Das ist letzten Endes – Sie als Jurist wissen das sicher besser, Herr Piwarz – völlig an der Realität vorbeigeredet. Es geht um die Frage von lebenslanger Strafe, die in diesem Fall nicht anwendbar ist, und darum, dass wir im prozessualen Bereich des Jugendgerichtsgesetzes Spezialitäten haben.

Unsere Auffassung ist – ich kann das nur noch einmal betonen –, dass die CDU – das hat Kollege Schiemann mit seinem Beitrag eben noch einmal getan – offensichtlich davor zurückscheut, die eigentliche Wahrheit zu sagen, die lautet, man möchte jungen Leuten eben nicht die Verantwortung übertragen, die ihnen aber heute in vielerlei anderer Hinsicht in diesem Land, in dieser Gesellschaft bei dieser Entwicklung abverlangt wird.

(Beifall bei den LINKEN und den GRÜNEN)

Herr Schiemann, bitte.

Sehr geehrte Frau Präsidentin! Meine sehr geehrten Damen und Herren! Ich glaube, dass ich es als Beispiel angebracht habe. Sie werden es mir durchaus zugestehen, dass wir derzeit ein Jugendstrafrecht haben, das angemessen ist.
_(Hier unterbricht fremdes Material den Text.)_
Compound: Virginiamycin S1
KEGG compound C11269
Also called: Virginiamycin factor S

## Properties
Formula: C43H49N7O10
Exact mass: 823.3541
Mol weight: 823.89

## Cross-references
CAS: 23152-29-6
PubChem: 13446
ChEBI: 46416
NIKKAJI: J142.359B
RbkR regulon
Ferroplasma acidarmanus fer1, RegPrecise 3

Biological process: Riboflavin biosynthesis
Effector: Flavin mononucleotide
Regulator family: [Other]
Regulog: RbkR - Thermoplasmatales
Regulator type: Transcription factor
Size: 6 genes in 4 operons
Method: comparative genomics reconstruction; positions are relative to the first gene's start codon

Regulated operons:
- arfC. Site: TAACTCATAATTAGGTAA at -56 (score 5.2). Genes: arfC (Faci_03000281): 2,5-diamino-6-ribosylamino-4(3H)-pyrimidinone 5'-phosphate reductase.
- pyrD. Site: TTACCTAATTATGAGTTA at -48 (score 5.2). Genes: pyrD (Faci_03000280): Pyrimidine deaminase archaeal predicted (EC 3.5.4.26).
- ribB-ribE-ribH. Site: TAACTCATTTATAAGTAT at -56 (score 5.5). Genes: ribB (Faci_03000282): 3,4-dihydroxy-2-butanone 4-phosphate synthase; ribE (Faci_03000283): Riboflavin synthase archaeal (EC 2.5.1.9); ribH (Faci_03000284): 6,7-dimethyl-8-ribityllumazine synthase (EC 2.5.1.9).
- ribT. Site: ATACTTAATTTTAAGTAA at -58 (score 5.5). Genes: ribT (Faci_03001175): Predicted riboflavin transporter.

Ich habe davon gesprochen, wenn man Altersgrenzen verändert, wird man selbstverständlich auch eine Diskussion hervorrufen, andere Altersgrenzen zu verändern. Diese Diskussion wird es zwangsläufig geben, weil es im Strafrecht durchaus so sein kann, dass dann gesagt wird, die Jugendlichen sind schon so weit in der Lage, auch ihre Tat entsprechend zu bewerten. Davor habe ich Sorge, dass man jetzt anfängt, Altersgrenzen willkürlich zu verändern, und dies dann im Bereich des Jugendstrafrechts folgen lässt.
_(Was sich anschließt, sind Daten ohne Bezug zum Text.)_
Diazoxide
Homo sapiens, Comparative Toxicogenomics Database, MeSH D003981

Diazoxide results in decreased secretion of protein:
- IL10, IL6, TNF (PMID 16612254)

Diazoxide results in decreased expression of mRNA:
- CCND1 (PMID 19052819)
- KCNJ11 (PMID 23200776)

Diazoxide results in increased expression of mRNA alternative form:
- BCL2L1 (PMID 15326191)

Diazoxide results in increased expression of protein alternative form:
- BCL2L1 (PMID 15326191)

Diazoxide results in decreased expression of protein:
- CTNNB1 (PMID 19052819)

Diazoxide results in increased activity of protein:
- NFKB1 (PMID 15326191)

Interactions in context:
- 5-hydroxydecanoic acid inhibits the reaction [Diazoxide results in increased expression of BCL2L1 mRNA alternative form] (PMID 15326191)
- 5-hydroxydecanoic acid inhibits the reaction [Diazoxide results in increased expression of BCL2L1 protein alternative form] (PMID 15326191)
- Diazoxide inhibits the reaction [CTNNB1 protein results in increased activity of CCND1 promoter] (PMID 19052819)
- 5-hydroxydecanoic acid inhibits the reaction [Diazoxide inhibits the reaction [Oxygen deficiency results in increased expression of FLT1 protein]] (PMID 25371888)
- Diazoxide inhibits the reaction [Oxygen deficiency results in increased expression of FLT1 protein] (PMID 25371888)
- HMOX1 protein affects the reaction [Diazoxide inhibits the reaction [Oxygen deficiency results in increased expression of FLT1 protein]] (PMID 25371888)
- zinc protoporphyrin inhibits the reaction [Diazoxide inhibits the reaction [Oxygen deficiency results in increased expression of FLT1 protein]] (PMID 25371888)
- Diazoxide inhibits the reaction [Gatifloxacin results in increased secretion of GCG protein] (PMID 23200776)
- Diazoxide inhibits the reaction [Oxygen deficiency results in decreased expression of HMOX1 mRNA] (PMID 25371888)
- Diazoxide inhibits the reaction [Oxygen deficiency results in decreased expression of HMOX1 protein] (PMID 25371888)
- Diazoxide inhibits the reaction [Glucose results in increased secretion of INS protein] (PMID 35457000)
- Diazoxide inhibits the reaction [Glucose results in increased secretion of NAMPT protein] (PMID 23536823)
- 5-hydroxydecanoic acid inhibits the reaction [Diazoxide results in increased activity of NFKB1 protein] (PMID 15326191)

Effects on cell and tissue processes:
- 5-hydroxydecanoic acid inhibits the reaction [Diazoxide inhibits the reaction [Etoposide results in increased apoptotic process]], in HL-60 Cells (PMID 15326191)
- 5-hydroxydecanoic acid inhibits the reaction [Diazoxide results in decreased apoptotic process], in Keratinocytes, Cell Line (PMID 17301957)
- Diazoxide inhibits the reaction [Etoposide results in increased apoptotic process], in HL-60 Cells (PMID 15326191)
- Diazoxide results in decreased apoptotic process, in Keratinocytes, Cell Line (PMID 17301957)
- Glyburide inhibits the reaction [Diazoxide results in decreased apoptotic process], in Keratinocytes, Cell Line (PMID 17301957)
- Diazoxide results in increased cell death, in K562 Cells (PMID 27099147)
- CCND1 protein inhibits the reaction [Diazoxide results in decreased cell population proliferation], in Lung, Cell Line, Tumor (PMID 19052819)
- Diazoxide results in decreased cell population proliferation, in Lung, Cell Line, Tumor (PMID 19052819)
- Diazoxide inhibits the reaction [Oxygen deficiency results in increased reactive oxygen species metabolic process], in Placenta, Cell Line, Tumor (PMID 25371888)
- HMOX1 protein affects the reaction [Diazoxide inhibits the reaction [Oxygen deficiency results in increased reactive oxygen species metabolic process]], in Placenta, Cell Line, Tumor (PMID 25371888)
- zinc protoporphyrin inhibits the reaction [Diazoxide inhibits the reaction [Oxygen deficiency results in increased reactive oxygen species metabolic process]], in Placenta, Cell Line, Tumor (PMID 25371888)
- Diazoxide results in decreased regulation of blood pressure, in Cardiovascular System (PMID 10796261)
- Diazoxide results in increased regulation of blood pressure, in Pulmonary Artery (PMID 1071683)
- Diazoxide results in increased regulation of heart rate, in Heart (PMID 1071683)
- 5-hydroxydecanoic acid affects the reaction [Diazoxide affects regulation of mitochondrial membrane potential], in Keratinocytes, Cell Line (PMID 17301957)
- Diazoxide affects regulation of mitochondrial membrane potential, in Keratinocytes, Cell Line (PMID 17301957)
- Glyburide affects the reaction [Diazoxide affects regulation of mitochondrial membrane potential], in Keratinocytes, Cell Line (PMID 17301957)
- Diazoxide results in increased response to oxidative stress, in Keratinocytes, Cell Line (PMID 17301957)
- Diazoxide results in increased vasodilation, in Cardiovascular System (PMID 8877293)
- Diazoxide results in increased vasodilation, in Forearm, Blood Vessels (PMID 8911989)
- Glyburide inhibits the reaction [Diazoxide results in increased vasodilation], in Cardiovascular System (PMID 8877293)
Causal activity model. Organism: Saccharomyces cerevisiae S288C.

1. fumarate hydratase activity, enabled by FUM1 [PMID 3040736]
   occurs in: nucleus [PMID 20231875]
   part of: obsolete DNA damage response, detection of DNA damage [PMID 20231875]

Gene products: FUM1

Model: Fumarase involved in DNA damage response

Das, was Sie mit Ihrem Beispiel gebracht haben, haben wir nicht verstanden, weil es nichts mit dem Thema der Veränderung der Altersgrenzen zu tun hat. Die Sorge, dass ich Jugendstrafrecht durch eine Diskussion einmal verlieren kann, habe ich deutlich gemacht. Ich gehe davon aus, dass wir das alle nicht wollen. Das sind unsere Beweggründe dafür, die Altersgrenze nicht zu verändern.

Herr Mann, Sie können jetzt aber nur zu dem Redebeitrag von Herrn Bartl sprechen.
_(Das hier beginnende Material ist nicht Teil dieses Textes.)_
How the pathway is wired (the order is not curated; it follows the arrows of the diagram):
1. cholesterol => 27-Hydroxycholesterol (catalysed by CYP27A1; linked disease: Sterol 27-hydroxylase deficiency; Rhea 46401)
2. cholesterol => 7-alpha-Hydroxycholesterol (catalysed by CYP7A1; linked disease: Cholesterol 7α-hydroxylase deficiency; Rhea 21813; Hydroxylation)
3. 27-Hydroxycholesterol => 3beta-Hydroxy-5-cholestenoic acid (catalysed by CYP27A1; linked disease: Sterol 27-hydroxylase deficiency; Rhea 46093)
4. 3beta-Hydroxy-5-cholestenoic acid => 3beta,7alpha-Dihydroxy-5-cholestenoate (catalysed by CYP7B1; linked disease: Spastic Paraplegia 5A; Reactome R-HSA-191972)
5. 3beta,7alpha-Dihydroxy-5-cholestenoate => 7alpha,26-dihydroxycholest-4-en-3-one (catalysed by HSD3B7; linked disease: 3β-Dehydrogenase deficiency; Reactome R-HSA-193816)
6. 7alpha,26-dihydroxycholest-4-en-3-one => 7alpha,26-dihydroxy-5beta-cholestan-3-one (catalysed by AKR1D1; linked disease: 5β-Reductase deficiency; Reactome R-HSA-193824)
7. 7alpha,26-dihydroxy-5beta-cholestan-3-one => 5beta-cholestane-3alpha,7alpha,26-triol (catalysed by Aldo-keto reductase family 1 member C4 (AKR1C4); Reactome R-HSA-193841)
8. 5beta-cholestane-3alpha,7alpha,26-triol => 3alpha,7alpha-dihydroxy-5beta-cholestan-26-al (catalysed by CYP27A1; linked disease: Sterol 27-hydroxylase deficiency; Reactome R-HSA-193497)
9. 3alpha,7alpha-dihydroxy-5beta-cholestan-26-al => 3alpha,7alpha-dihydroxy-5beta-cholestan-26-oic acid (catalysed by CYP27A1; linked disease: Sterol 27-hydroxylase deficiency; Reactome R-HSA-193460)
10. 3alpha,7alpha-dihydroxy-5beta-cholestan-26-oic acid => (25R)-3alpha,7alpha-Dihydroxy-5beta-cholestanoyl-CoA (catalysed by Very long-chain acyl-CoA synthetase (SLC27A2); Reactome R-HSA-193424)
11. (25R)-3alpha,7alpha-Dihydroxy-5beta-cholestanoyl-CoA is linked to (25R)-3alpha,7alpha-Dihydroxy-5beta-cholestanoyl-CoA
12. (25R)-3alpha,7alpha-Dihydroxy-5beta-cholestanoyl-CoA => (25S)-3alpha,7alpha-Dihydroxy-5beta-cholestanoyl-CoA (catalysed by AMACR; linked disease: AMACR deficiency; Rhea 40456)
13. (25S)-3alpha,7alpha-Dihydroxy-5beta-cholestanoyl-CoA => 3alpha,7alpha-Dihydroxy-5beta-cholest-24-enoyl-CoA (catalysed by ACOX2; linked disease: Congenital bile acid synthesis defect 6; Reactome R-HSA-193369)
14. 3alpha,7alpha-Dihydroxy-5beta-cholest-24-enoyl-CoA => 3alpha,7alpha,24-trihydroxy -5beta-cholestan-26-oyl-CoA (catalysed by HSD17B4; linked disease: D-bifunctional protein deficiency; Reactome R-HSA-193535)
15. 3alpha,7alpha,24-trihydroxy -5beta-cholestan-26-oyl-CoA => 3alpha,7alpha-dihydroxy-24-oxo-5beta-cholestan-26-oyl-CoA (catalysed by HSD17B4; linked disease: D-bifunctional protein deficiency; Reactome R-HSA-193508)
16. 3alpha,7alpha-dihydroxy-24-oxo-5beta-cholestan-26-oyl-CoA => Chenodeoxycholoyl-CoA (catalysed by SCPx (SCP2); linked disease: Sterol carrier protein 2 deficiency; Reactome R-HSA-193533)
17. Chenodeoxycholoyl-CoA => Taurochenodeoxycholic acid (catalysed by Bile acid-CoA:amino acid N-acyltransferase (BAAT); linked disease: Bile acid amidation defect; Rhea 49785)
18. Chenodeoxycholoyl-CoA => Glycochenodeoxycholic acid [CYTOSOL] (catalysed by Bile acid-CoA:amino acid N-acyltransferase (BAAT); linked disease: Bile acid amidation defect; Rhea 49789)
19. Taurochenodeoxycholic acid => chenodeoxycholate(1-) [CYTOSOL] (Rhea 16310; Enzymatic step: intraluminal bacterial deconjugation)
20. Taurochenodeoxycholic acid -> [Enterohepatic circulation of bile acids] (dashed line)
21. chenodeoxycholate(1-) [CYTOSOL] => Chenodeoxycholoyl-CoA (catalysed by SLC27A5; linked disease: Bile acid-CoA ligase deficiency; Rhea 31513)
22. Glycochenodeoxycholic acid [CYTOSOL] => chenodeoxycholate(1-) [CYTOSOL] (Rhea 47114; Enzymatic step: intraluminal bacterial deconjugation)
23. Glycochenodeoxycholic acid [CYTOSOL] -> [Enterohepatic circulation of bile acids] (dashed line)
24. 7-alpha-Hydroxycholesterol => 7alpha-Hydroxy-4-cholesten-3-one (catalysed by HSD3B7; linked disease: 3β-Dehydrogenase deficiency; Rhea 11897)
25. 7alpha-Hydroxy-4-cholesten-3-one => 7alpha,12alpha-Dihydroxy-4-cholesten-3-one (catalysed by CYP8B1; Reactome R-HSA-192033)
26. 7alpha-Hydroxy-4-cholesten-3-one => 7alpha-hydroxy-5beta-cholestan-3-one (catalysed by AKR1D1; linked disease: 5β-Reductase deficiency; Rhea 46641)
27. 7alpha,12alpha-Dihydroxy-4-cholesten-3-one => 7alpha,12alpha-dihydroxy-5beta-cholestan-3-one (catalysed by AKR1D1; linked disease: 5β-Reductase deficiency; Rhea 46633)
28. 7alpha,12alpha-dihydroxy-5beta-cholestan-3-one => 5beta-cholestane-3alpha,7alpha,12alpha-triol (catalysed by Aldo-keto reductase family 1 member C4 (AKR1C4); Reactome R-HSA-192036)
29. 5beta-cholestane-3alpha,7alpha,12alpha-triol => 5beta-cholestane-3alpha,7alpha,12alpha,26-tetrol (catalysed by CYP27A1; linked disease: Sterol 27-hydroxylase deficiency; Reactome R-HSA-191999)
30. 5beta-cholestane-3alpha,7alpha,12alpha,26-tetrol => 3alpha,7alpha,12alpha-trihydroxy-5beta-cholestan-26-al (catalysed by CYP27A1; linked disease: Sterol 27-hydroxylase deficiency; Reactome R-HSA-192042)
31. 3alpha,7alpha,12alpha-trihydroxy-5beta-cholestan-26-al => 3alpha,7alpha,12alpha-trihydroxy-5beta-cholestan-26-oic acid (catalysed by CYP27A1; linked disease: Sterol 27-hydroxylase deficiency; Reactome R-HSA-192054)
32. 3alpha,7alpha,12alpha-trihydroxy-5beta-cholestan-26-oic acid => (25R)-3alpha,7alpha,12alpha-Trihydroxy-5beta-cholestan-26-oyl-CoA (catalysed by Very long-chain acyl-CoA synthetase (SLC27A2), BACS (SLC27A5); linked disease: Bile acid-CoA ligase deficiency; Reactome R-HSA-193401; Activated to CoA-ester at the endoplasmic reticulum.; PMID 11980911)
33. (25R)-3alpha,7alpha,12alpha-Trihydroxy-5beta-cholestan-26-oyl-CoA is linked to (25R)-3alpha,7alpha,12alpha-Trihydroxy-5beta-cholestan-26-oyl-CoA (catalysed by ABCD3 or PMP70; linked disease: Congenital bile acid synthesis defect type 5)
34. (25R)-3alpha,7alpha,12alpha-Trihydroxy-5beta-cholestan-26-oyl-CoA => (25S)-3alpha,7alpha,12alpha-trihydroxy-5beta-cholestanoyl-CoA (catalysed by AMACR; linked disease: AMACR deficiency; Reactome R-HSA-192056)
35. (25S)-3alpha,7alpha,12alpha-trihydroxy-5beta-cholestanoyl-CoA => 3alpha,7alpha,12alpha-Trihydroxy-5beta-cholest-24-enoyl-CoA (catalysed by ACOX2; linked disease: Congenital bile acid synthesis defect 6; Reactome R-HSA-192335)
36. 3alpha,7alpha,12alpha-Trihydroxy-5beta-cholest-24-enoyl-CoA => (24R,25R)-3alpha,7alpha,12alpha,24-tetrahydroxy -5beta-cholestan-26-oyl-CoA (catalysed by HSD17B4; linked disease: D-bifunctional protein deficiency; Reactome R-HSA-192331)
37. (24R,25R)-3alpha,7alpha,12alpha,24-tetrahydroxy -5beta-cholestan-26-oyl-CoA => 3α,7α,12α-trihydroxy-24-oxo-5β-cholestan-26-oyl-CoA (catalysed by HSD17B4; linked disease: D-bifunctional protein deficiency; Reactome R-HSA-193455)
38. 3α,7α,12α-trihydroxy-24-oxo-5β-cholestan-26-oyl-CoA => cholyl-CoA (catalysed by SCPx (SCP2); linked disease: Sterol carrier protein 2 deficiency; Reactome R-HSA-192341)
39. cholyl-CoA => Taurocholic acid (catalysed by Bile acid-CoA:amino acid N-acyltransferase (BAAT); linked disease: Bile acid amidation defect; Rhea 47101)
40. cholyl-CoA => Glycocholic acid [CYTOSOL] (catalysed by Bile acid-CoA:amino acid N-acyltransferase (BAAT); linked disease: Bile acid amidation defect; Rhea 14002)
41. Taurocholic acid => cholate [CYTOSOL] + Taurine (catalysed by CBH [CYTOSOL]; Rhea 47110; Enzymatic step: intraluminal bacterial deconjugation. Hydrolysis of taurocholic acid yields taurine.)
42. cholate [CYTOSOL] => cholyl-CoA (catalysed by SLC27A5; linked disease: Bile acid-CoA ligase deficiency; Rhea 23533)
43. Glycocholic acid [CYTOSOL] => cholate [CYTOSOL] (Rhea 19354; Enzymatic step: intraluminal bacterial deconjugation)
44. 7alpha-hydroxy-5beta-cholestan-3-one => 5beta-cholestane-3alpha,7alpha-diol (catalysed by Aldo-keto reductase family 1 member C4 (AKR1C4); Reactome R-HSA-192160)
45. 5beta-cholestane-3alpha,7alpha-diol => 5beta-Cholestane-3alpha,7alpha,27-triol (catalysed by CYP27A1; linked disease: Sterol 27-hydroxylase deficiency; Reactome R-HSA-193393)
46. 5beta-Cholestane-3alpha,7alpha,27-triol => 3alpha,7alpha-dihydroxy-5beta-cholestan-26-al (catalysed by CYP27A1; linked disease: Sterol 27-hydroxylase deficiency; Reactome R-HSA-193497)
47. phosphatidylcholines -> phosphatidylcholines (catalysed by ABCB4; linked disease: ABCB4 deficiency; Reactome R-HSA-5678706)
48. Phosphatidylserine -> Phosphatidylserine (catalysed by ATP8B1; linked disease: ATP8B1 deficiency; Reactome R-HSA-939763)
49. Bilirubin glucuronide -> Bilirubin glucuronide (catalysed by ABCC2; linked disease: ABCC2 deficiency; Reactome R-HSA-5679041)
50. cholesterol => Bile acid
51. Bile acid -> Bile acid (catalysed by ABCB11; linked disease: ABCB11 deficiency; Reactome R-HSA-193362)
52. SLCO1B1 -> [Bilirubin disposal] (dashed line)
53. SLCO1B3 -> [Bilirubin disposal] (dashed line)
54. (NTCP (SLC10A1), OATP1B1 (SLCO1B1), OATP1B3 (SLCO1B3), MRP2 (ABCC2), MRP3 (ABCC3), BSEP (ABCB11), MRP4 (ABCC4), OSTα (SLC51A), OSTβ (SLC51B), MDR1 (ABCB1), ILBP (FABP6), ASBT (SLC10A2)) -> [Enterohepatic circulation of bile acids] (dashed line)
55. taurocholate -> taurocholate (catalysed by SLCO1B3; linked disease: OATP1B3 disease; Rhea 71704; Previously reactome R-HSA-194079)
56. taurocholate -> taurocholate (catalysed by SLCO1B1; linked disease: OATP1B1 disease; Rhea 71704; Previous annotation Reactome R-HSA-194083)
57. taurocholate => Taurocholic acid (Assummed to be a spontenous conversion)
58. glycocholate -> glycocholate (catalysed by SLCO1B1; linked disease: OATP1B1 disease; Reactome R-HSA-194083)
59. glycocholate -> glycocholate (catalysed by SLCO1B3; linked disease: OATP1B3 disease; Reactome R-HSA-194079)
60. glycocholate => Glycocholic acid [CYTOSOL] (Assummed to be a spontenous conversion)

(Holger Mann, SPD, steht am Mikrofon.)

Sie hatten schon zwei Redebeiträge, sodass Sie keinen weiteren Redebeitrag leisten können.

Meine Damen und Herren! Gibt es noch Redebedarf zu den Gesetzentwürfen vom Parlament? – Das ist nicht der Fall. Ich frage die Staatsregierung, ob das Wort gewünscht wird. – Bitte, Herr Minister.